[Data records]
========================================================================

steroid binding
Homo sapiens, Harmonizome dataset GO Molecular Function Annotations 2015

Interacting selectively and non-covalently with a steroid, any of a large group of substances that have in common a ring system based on 1,2-cyclopentanoperhydrophenanthrene. (Gene Ontology, GO_0005496)

Link: http://amigo.geneontology.org/amigo/term/GO:0005496
Set type: molecular function

Genes (83):
- ABCA1 (ATP binding cassette subfamily A member 1)
- ABCG1 (ATP binding cassette subfamily G member 1)
- AKR1C1 (aldo-keto reductase family 1 member C1)
- AKR1C2 (aldo-keto reductase family 1 member C2)
- AKR1D1 (aldo-keto reductase family 1 member D1)
- ALDH1A1 (aldehyde dehydrogenase 1 family member A1)
- ANXA6 (annexin A6)
- APOA1 (apolipoprotein A1)
- APOA2 (apolipoprotein A2)
- APOA5 (apolipoprotein A5)
- APOC3 (apolipoprotein C3)
- APOD (apolipoprotein D)
- APOE (apolipoprotein E)
- APOF (apolipoprotein F)
- AR (androgen receptor)
- ATP1A1 (ATPase Na+/K+ transporting subunit alpha 1)
- ATP1A2 (ATPase Na+/K+ transporting subunit alpha 2)
- ATP1A3 (ATPase Na+/K+ transporting subunit alpha 3)
- CALB1 (calbindin 1)
- CAV1 (caveolin 1)
- CETP (cholesteryl ester transfer protein)
- CRP (C-reactive protein)
- CYP11A1 (cytochrome P450 family 11 subfamily A member 1)
- CYP21A2 (cytochrome P450 family 21 subfamily A member 2)
- CYP3A4 (cytochrome P450 family 3 subfamily A member 4)
- ESR1 (estrogen receptor 1)
- ESR2 (estrogen receptor 2)
- ESRRA (estrogen related receptor alpha)
- ESRRB (estrogen related receptor beta)
- ESRRG (estrogen related receptor gamma)
- FABP1 (fatty acid binding protein 1)
- GC (GC vitamin D binding protein)
- GPER1 (G protein-coupled estrogen receptor 1)
- GPR183 (G protein-coupled receptor 183)
- HSD11B2 (hydroxysteroid 11-beta dehydrogenase 2)
- IRX5 (iroquois homeobox 5)
- KL (klotho)
- NPC1 (NPC intracellular cholesterol transporter 1)
- NPC2 (NPC intracellular cholesterol transporter 2)
- NR1H3 (nuclear receptor subfamily 1 group H member 3)
- NR1H4 (nuclear receptor subfamily 1 group H member 4)
- NR3C1 (nuclear receptor subfamily 3 group C member 1)
- NR3C2 (nuclear receptor subfamily 3 group C member 2)
- OSBP (oxysterol binding protein)
- OSBP2 (oxysterol binding protein 2)
- OSBPL10 (oxysterol binding protein like 10)
- OSBPL2 (oxysterol binding protein like 2)
- OSBPL3 (oxysterol binding protein like 3)
- OSBPL5 (oxysterol binding protein like 5)
- OSBPL7 (oxysterol binding protein like 7)
- OSBPL8 (oxysterol binding protein like 8)
- PAQR5 (progestin and adipoQ receptor family member 5)
- PAQR7 (progestin and adipoQ receptor family member 7)
- PAQR8 (progestin and adipoQ receptor family member 8)
- PDIA2 (protein disulfide isomerase family A member 2)
- PGR (progesterone receptor)
- PGRMC1 (progesterone receptor membrane component 1)
- PGRMC2 (progesterone receptor membrane component 2)
- PLA2G1B (phospholipase A2 group IB)
- PMP2 (peripheral myelin protein 2)
- PROM2 (prominin 2)
- PTCH1 (patched 1)
- PYGL (glycogen phosphorylase L)
- RORA (RAR related orphan receptor A)
- RORC (RAR related orphan receptor C)
- S100G (S100 calcium binding protein G)
- SCAP (SREBF chaperone)
- SCP2 (sterol carrier protein 2)
- SERPINA6 (serpin family A member 6)
- SHBG (sex hormone binding globulin)
- SLC22A2 (solute carrier family 22 member 2)
- SOAT1 (sterol O-acyltransferase 1)
- SOAT2 (sterol O-acyltransferase 2)
- STAR (steroidogenic acute regulatory protein)
- STARD3 (StAR related lipid transfer domain containing 3)
- STARD5 (StAR related lipid transfer domain containing 5)
- SULT1E1 (sulfotransferase family 1E member 1)
- SYP (synaptophysin)
- TSPO (translocator protein)
- TSPO2 (translocator protein 2)
- UGT1A1 (UDP glucuronosyltransferase family 1 member A1)
- UGT1A8 (UDP glucuronosyltransferase family 1 member A8)
- VDR (vitamin D receptor)
High expression (657):
GHRH, PJVK, WTAP, TOPORS, ANKRD18A, KATNA1, ZFP90, BRD3, HDAC2, KDM5A, TULP4, GTF2H5, POU2F1, BRWD3, CAMSAP1, IGSF9, RAB14, PRRC2C, MAGEE1, ASH1L, RNF146, CNTLN, POGZ, ZNF606, SLITRK4,
FSIP2, SCN1A, KRTAP3-2, KCNH8, CPNE4, FBXO21, ZFP37, KLHL9, MIAT, TSPYL4, ADAM1A, FAM120B, ZXDC, FUT9, ZNF135, ALDH9A1, BLZF1, KHDC4, ZNF347, RNF217-AS1, SNHG28, BBX, STOX1, TCEAL2, ZIC3,
CUX2, SERBP1, NIPBL, HECA, USP6, AFDN, ZNF84, ARMCX4, UPF3B, ZNF234, ZNF483, ZNF232, HCN3, NTF3, GATAD2B, DNAJA1, KAT6A, PABPC4L, ZNF662, ONECUT2, POGK, ISL1, SIX4, UBQLN2, TRAF3IP2-AS1,
ZFP14, ZBTB33, DDX5, DYNC1LI2, CELSR3, LOC440173, PYGO2, PHF2, TUSC1, SIAH1, ZYG11B, PLAA, PUM1, ZMYM2, RNF38, SCAI, BCLAF1, SMAD9, HSF2, ZNF124, WDFY3-AS2, ZNF667, ZBTB6, KCNT2, ZNF711,
CCP110, COL9A2, MYO3A, LOC286437, CEP72, GAD2, ZNF345, PDCL, WDFY3, TAGLN3, ZNF462, TRO, DLL4, ZNF583, SNAPC4, SUCO, RABGAP1, RSPO2, TSC1, LOC100130357, PABPC5, LHX3, PPP6C, CDKN1B, ZNF189,
EXOSC2, KLHL20, UNC119B, ZNF260, KLHL1, PCDHB15, LOC100294362, PIGC, SCAF8, RBM8A, DBIL5P2, MBNL3, SHPRH, NASP, CHL1, FBXW2, LINC00242, ZNF776, AGPAT4, PSIP1, PCDHA9, UNK, MTURN, CDKN1C, ZNF518B,
SYT14, FRAS1, PLEKHG4B, MAGEE2, USP21, KRTAP3-1, KLHL24, EFCAB7, PHLPP2, TADA1, VPS45, REV3L, ELP1, PGBD5, ZNF793, TMEM181, ARHGEF26, TDRD6, INTS3, ECHDC2, PLEKHM3, GORAB, MRPS14, SNCAIP, EPC2,
SLTM, ZNF764, ZMAT1, KRT40, RIT1, CNKSR2, SVBP, SMAD4, ZNF83, PHF10, OVOL2, MSX1, INIP, CFAP44, CCDC14, GAPVD1, TPM3, NAP1L3, CPLANE1, MPPED1, DSCAM, THOC2, RAB9B, PTAR1, ARID4B,
ZNF223, RC3H1, IPO9, GFOD2, KPNA5, KIFAP3, ZNF529, TOPBP1, RRAGA, SAXO6, L3MBTL3, ZNF611, YIPF6, LOC100147773, SLC25A44, SIX1, MEX3A, ZNF765, PPM1D, BAZ2B, RTL6, SLC25A14, FLJ38717, ZNF320, ZSCAN23,
SBNO1, ADRA2A, METTL18, PHIP, SET, VEZF1, KRTAP3-3, TBX19, EBF3, ZDBF2, SMU1, DCHS1, GON4L, WDR19, FIG4, LINC00685, SYT11, BRAP, LRCH2, ACADL, REPS1, CASP8AP2, BEST3, DCUN1D2, ZC3H4,
ATMIN, GPRASP3, TBP, ATRX, TRMT11, GABARAPL2, VANGL2, BICRA, SKP1, UBXN7, TAL2, CEP162, UPRT, TCF12, ZNF618, RLF, TOX3, MED13, PRRC2B, SUDS3, CHTOP, MSL2, ZFP1, PCF11, TAFA1,
ZNF510, GPR161, SETX, USF3, KRABD4, TSPYL1, FLJ22184, USP37, C2CD5, DEUP1, TMEM35A, EXO5, TMSB15B, MAGEL2, AGPAT4-IT1, CCDC39, LINC00526, ARGLU1, WNK3, ZNF329, FAM131B, PCDHB9, CACNA1B, LRRC3B, ZNF264,
ZXDA, HBS1L, POLA1, SLC35E2A, MECP2, KLHL42, DCAF6, RSPH3, ZNF701, PRR18, LUC7L3, DCAF12L2, LOC728392, RPS6KA6, CAND1, ERCC6L2, PPIL4, PIK3R3, SOX1, RNF20, CLXN, BTF3L4, ZNF785, ST6GAL2, KDM3B,
ZSCAN18, ARMCX1, SYN2, YTHDC1, LRTM3, ZFP30, VPS72, DLX5, ZNF445, FMR1, ZNF660, COP1, ARL9, MATCAP1, TRIM13, GOLGB1, LYSMD1, IRX2, TMEM242, ZNF638, GALR1, RAB3IP, ZNF182, MGC16142, BEND3,
HYMAI, FAM184A, PCDH11X, TARDBP, MYCL, ACAT2, SMARCC2, ZNF204P, ZNF300, ZBTB18, MAGEF1, SERAC1, ZNF579, DENND4C, H1-10, BOC, NOL4, HACE1, ASTN2, MAF, GLT1D1, ID4, KIAA1549, ZNF292, POU2AF3,
SNX27, GKAP1, CLK2, ZNF184, CAAP1, PJA1, EPM2AIP1, SLC25A48, SV2A, ELAVL2, RBMX, ZSCAN29, NMNAT3, CCDC171, ZNF235, ZNF287, VPS13A, DCAF10, GSK3B, ZNF536, ZNF268, BSN, KANSL2, TMEM74, HSPBAP1,
CNOT6, AFG3L1P, CFAP20, TBX22, DYNLT1, CACYBP, BUB3, L1TD1, PCDH11Y, SPIN3, DBR1, ZNF439, IST1, ZNF280C, PIGM, MTCL3, MPHOSPH8, NAB1, MED23, SEPHS1, PP12719, ELF2, L3MBTL4, ZNF664, RASGEF1B,
RPRD2, ZNF607, BRD3OS, ARL6IP1, ADGRF2P, GPR107, FGFBP2, CYYR1, KIAA0232, TRIT1, PACRG, KIAA0087, FGF9, LRP6, SYCP2L, ARID1B, CDKN2B-AS1, RBM18, TMSB15A, PCDH19, PPP1R17, MBD5, HCG11, ULK1, C3orf62,
DGCR8, ZIC5, AK3, ZBTB8B, DOP1A, PGAP1, TBC1D32, FIRRM, RPRM, PDE11A, HMX2, DLK1, ALKAL2, SORCS3, APPBP2, CRISP2, BRD7, PTPRO, LOC100379224, ANKRD10, SPMIP6, ZNF816, FOXI1, IQCN, ABL1,
PENK, NEXMIF, AMH, RADX, PROM1, MAGEH1, DUSP8, ZNF548, HECTD2, MCM2, SLC25A25, MCF2L2, HTATSF1, INPP5E, RCAN2, VTA1, SNAP91, SH3GL1P2, DOK6, HCRTR2, HMGCLL1, BEX4, CAHM, ZFHX3, LMO4,
ZNF324, SETBP1, ELOVL4, DLX6, RICTOR, BDH2, PCMT1, POGLUT1, TTF1, TMEM67, RBM10, COLCA1, BCOR, ZNF222, HMGB3, MPDZ, NNAT, PIN4, DRAXIN, ZBTB5, WASF1, FLJ21369, POLB, CCDC191, DMWD,
HUWE1, POU4F1, EFS, ASB3, ZNF397, OTULINL, SRSF6, ZNF24, DHX40, FAXC, PWAR5, TAS2R10, MAP3K4, INSM1, ZNF48, SUPT20H, DDHD2, USH2A, ATCAY, SMIM8, PRR12, BEND5, ZSCAN26, HTR2C, C3orf70,
PCP4, ZFP3, STAG2, KDM4A, ZPBP, ZIC1, PNISR, MED17, PEBP1, OFD1, FAN1, C1orf226, AHI1, ZDHHC13, MED12, ARHGEF9, SAP30L, GXYLT1, ZNF594, LOC100129550, SNTN, BPTF, LCORL, DYNLRB2, GARRE1,
ATAD2B, ZNF610, BEX2, ZNF493, PXMP2, MEGF9, SNX4, ARHGEF26-AS1, HCN1, HNRNPM, ZNF230, SH3GL2, KCNA1, ALMS1, GOLPH3L, SPHKAP, IQCB1, CDKN2C, RIMS3, ECRG4, ERICH3, MRAP2, ASXL3, SATB2, KRABD2,
BARX1, PWWP2A, CRAMP1, CRHBP, IFT81, ZNF10, SRRM4, GBA2, HES5, APOLD1, SLC17A6, FYN, ZNF225, NDUFB11, LENG8, SNX16, SF3B3, RSRC2, BCL11B, USP9X, RBM12B, GABPB1-IT1, AP3B2, ITGB3BP, ZNF33A,
FBXO45, NUF2, ZNF547, RAVER2, ZNF567, MARK1, SLC9A3-OT1, SCYL3, ZNF407, HOXA2, PDZRN4, ANKRD45, DCAF12, ZNF420, LOC100506124, TCEAL7, NKX2-1-AS1, C2orf80, ZBTB43, STK38L, MAEL, MRPL18, NSD3, TERF2IP, WNK1,
ZNF669, FBXO5, CACNB2, USP1, NUDT9P1, RSBN1, CDK20
UFM1-modified protein reader activity
Rattus norvegicus, Gene Ontology annotations

A molecular adaptor recognizes and binds a target protein containing a UFM1 modification and brings the target protein into contact with another protein to allow those proteins to function in a coordinated way.

Identifier: GO:0141185
Synonyms: UFM1 modified protein reader activity; UFM1-dependent protein binding
Parent terms: is a ubiquitin-like protein reader activity
Aspect: molecular function
Evidence codes: IEA electronic annotation; ISO sequence orthology

Genes annotated directly (3):
- Saysd1 (SAYSVFN motif domain containing 1): enables, ISO
- Stk38 (serine/threonine kinase 38): enables, IEA; ISO
- Ddrgk1 (DDRGK domain containing 1): enables, IEA; ISO
# small GTPase binding (GO:0031267)

Organism: Caenorhabditis elegans
Source: WormEnrichr library GO Molecular Function AutoRIF Predicted zscore
Set type: genes predicted for the term from their co-expression with genes already linked to it

Genes (200):
abts-3, acy-1, aex-3, apa-2, arcp-1, atgp-1, B0198.3, bam-2, bug-1, C03H5.6, C29H12.6, C35E7.4, camt-1, cbp-1, ccb-1, cdh-1, cdka-1, cest-19, cfi-1, che-12, che-3, ckr-2, cla-1, cls-3, cmk-1,
cpna-5, ctbp-1, daf-19, daf-3, daf-5, ddr-1, ddr-2, dep-1, dgk-1, dgk-3, DH11.5, dip-2, dlg-1, dmsr-8, dop-5, dpy-21, dyn-1, dys-1, egl-10, egl-19, egl-2, egl-30, ephx-1, exc-7, F10E7.9,
F25F8.1, F26F12.3, F28C1.3, F28E10.1, F32B5.7, F33G12.6, F47G4.4, F54C8.6, F54E4.3, fln-2, fmi-1, fmil-1, frm-3, gbb-1, gid-2, glc-3, gogo-1, gpa-7, gpb-1, gpcp-1, grk-1, H10E21.5, H11E01.3, hda-4, hif-1,
hlb-1, hlh-30, ida-1, ilcr-1, inx-1, jac-1, jip-1, jmjd-3.1, jnk-1, jph-1, K05F1.6, K09F5.6, klc-2, kpc-1, lad-2, ldb-1, let-526, lev-10, lgc-39, lin-14, lin-17, lin-59, lrch-1, M02E1.1, M03C11.1,
madd-2, madd-4, magi-1, mapk-15, marc-5, max-1, mfsd-6, mig-10, mig-38, mig-39, miz-1, mpz-1, ncam-1, nep-21, nhl-3, nhr-1, nlr-1, nrx-1, olrn-1, pac-1, pitp-1, plc-1, plx-2, ptl-1, ptp-1,
ptp-3, qui-1, R04E5.8, rbc-1, rbf-1, rgs-6, rhgf-1, rig-1, rig-3, rimb-1, rpm-1, sad-1, sax-3, scd-1, seb-3, set-19, shn-1, sipa-1, slo-1, sma-9, spc-1, sup-37, syd-1, syd-2, syg-1,
syg-2, T28D6.4, tba-5, ten-1, toca-1, toe-4, tol-1, tpa-1, trk-1, trp-2, ttx-1, ttyh-1, tub-2, twk-2, unc-1, unc-10, unc-103, unc-104, unc-13, unc-14, unc-16, unc-18, unc-2, unc-33, unc-36,
unc-41, unc-44, unc-51, unc-53, unc-7, unc-70, unc-73, unc-79, unc-80, unc-9, vab-1, vab-3, W03G11.4, wdfy-3, Y39G10AR.11, Y43F8C.3, Y54G2A.26, Y64G10A.7, Y73F8A.5, zag-1, zfh-2, zfp-1, ZK265.7, ZK287.1, zoo-1
Organism: Homo sapiens
Source: Harmonizome dataset HMDB Metabolites of Enzymes
Set type: metabolite
Association: protein-metabolite associations by manual literature curation
Measurement: association by literature curation

Genes (30):
- ABHD4 (abhydrolase domain containing 4, N-acyl phospholipase B)
- ATP10A (ATPase phospholipid transporting 10A (putative))
- ATP10B (ATPase phospholipid transporting 10B (putative))
- ATP10D (ATPase phospholipid transporting 10D (putative))
- ATP11A (ATPase phospholipid transporting 11A)
- ATP11B (ATPase phospholipid transporting 11B (putative))
- ATP11C (ATPase phospholipid transporting 11C (ATP11C blood group))
- ATP8A1 (ATPase phospholipid transporting 8A1)
- ATP8A2 (ATPase phospholipid transporting 8A2)
- ATP8B1 (ATPase phospholipid transporting 8B1)
- ATP8B2 (ATPase phospholipid transporting 8B2)
- ATP8B3 (ATPase phospholipid transporting 8B3)
- ATP8B4 (ATPase phospholipid transporting 8B4 (putative))
- ATP9A (ATPase phospholipid transporting 9A)
- CEPT1 (choline/ethanolamine phosphotransferase 1)
- NAPEPLD (N-acyl phosphatidylethanolamine phospholipase D)
- PEBP1 (phosphatidylethanolamine binding protein 1)
- PEBP4 (phosphatidylethanolamine binding protein 4)
- PISD (phosphatidylserine decarboxylase)
- PLD1 (phospholipase D1)
- PLD2 (phospholipase D2)
- PLD3 (phospholipase D family member 3)
- PLD4 (phospholipase D family member 4)
- PLSCR1 (phospholipid scramblase 1)
- PLSCR2 (phospholipid scramblase 2)
- PLSCR3 (phospholipid scramblase 3)
- PLSCR4 (phospholipid scramblase 4)
- PLSCR5 (phospholipid scramblase family member 5)
- PLTP (phospholipid transfer protein)
- SELENOI (selenoprotein I)

Gene set: PE(P-18:0/16:0)
Link: http://www.hmdb.ca/metabolites/HMDB11371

========================================================================

THE TASK: Reproduce exactly every line that sits between the start of the entries and the line bearing "- ATP1A1 (ATPase", counting both of those lines.

RESULT FOR THIS TASK:
steroid binding
Homo sapiens, Harmonizome dataset GO Molecular Function Annotations 2015

Interacting selectively and non-covalently with a steroid, any of a large group of substances that have in common a ring system based on 1,2-cyclopentanoperhydrophenanthrene. (Gene Ontology, GO_0005496)

Link: http://amigo.geneontology.org/amigo/term/GO:0005496
Set type: molecular function

Genes (83):
- ABCA1 (ATP binding cassette subfamily A member 1)
- ABCG1 (ATP binding cassette subfamily G member 1)
- AKR1C1 (aldo-keto reductase family 1 member C1)
- AKR1C2 (aldo-keto reductase family 1 member C2)
- AKR1D1 (aldo-keto reductase family 1 member D1)
- ALDH1A1 (aldehyde dehydrogenase 1 family member A1)
- ANXA6 (annexin A6)
- APOA1 (apolipoprotein A1)
- APOA2 (apolipoprotein A2)
- APOA5 (apolipoprotein A5)
- APOC3 (apolipoprotein C3)
- APOD (apolipoprotein D)
- APOE (apolipoprotein E)
- APOF (apolipoprotein F)
- AR (androgen receptor)
- ATP1A1 (ATPase Na+/K+ transporting subunit alpha 1)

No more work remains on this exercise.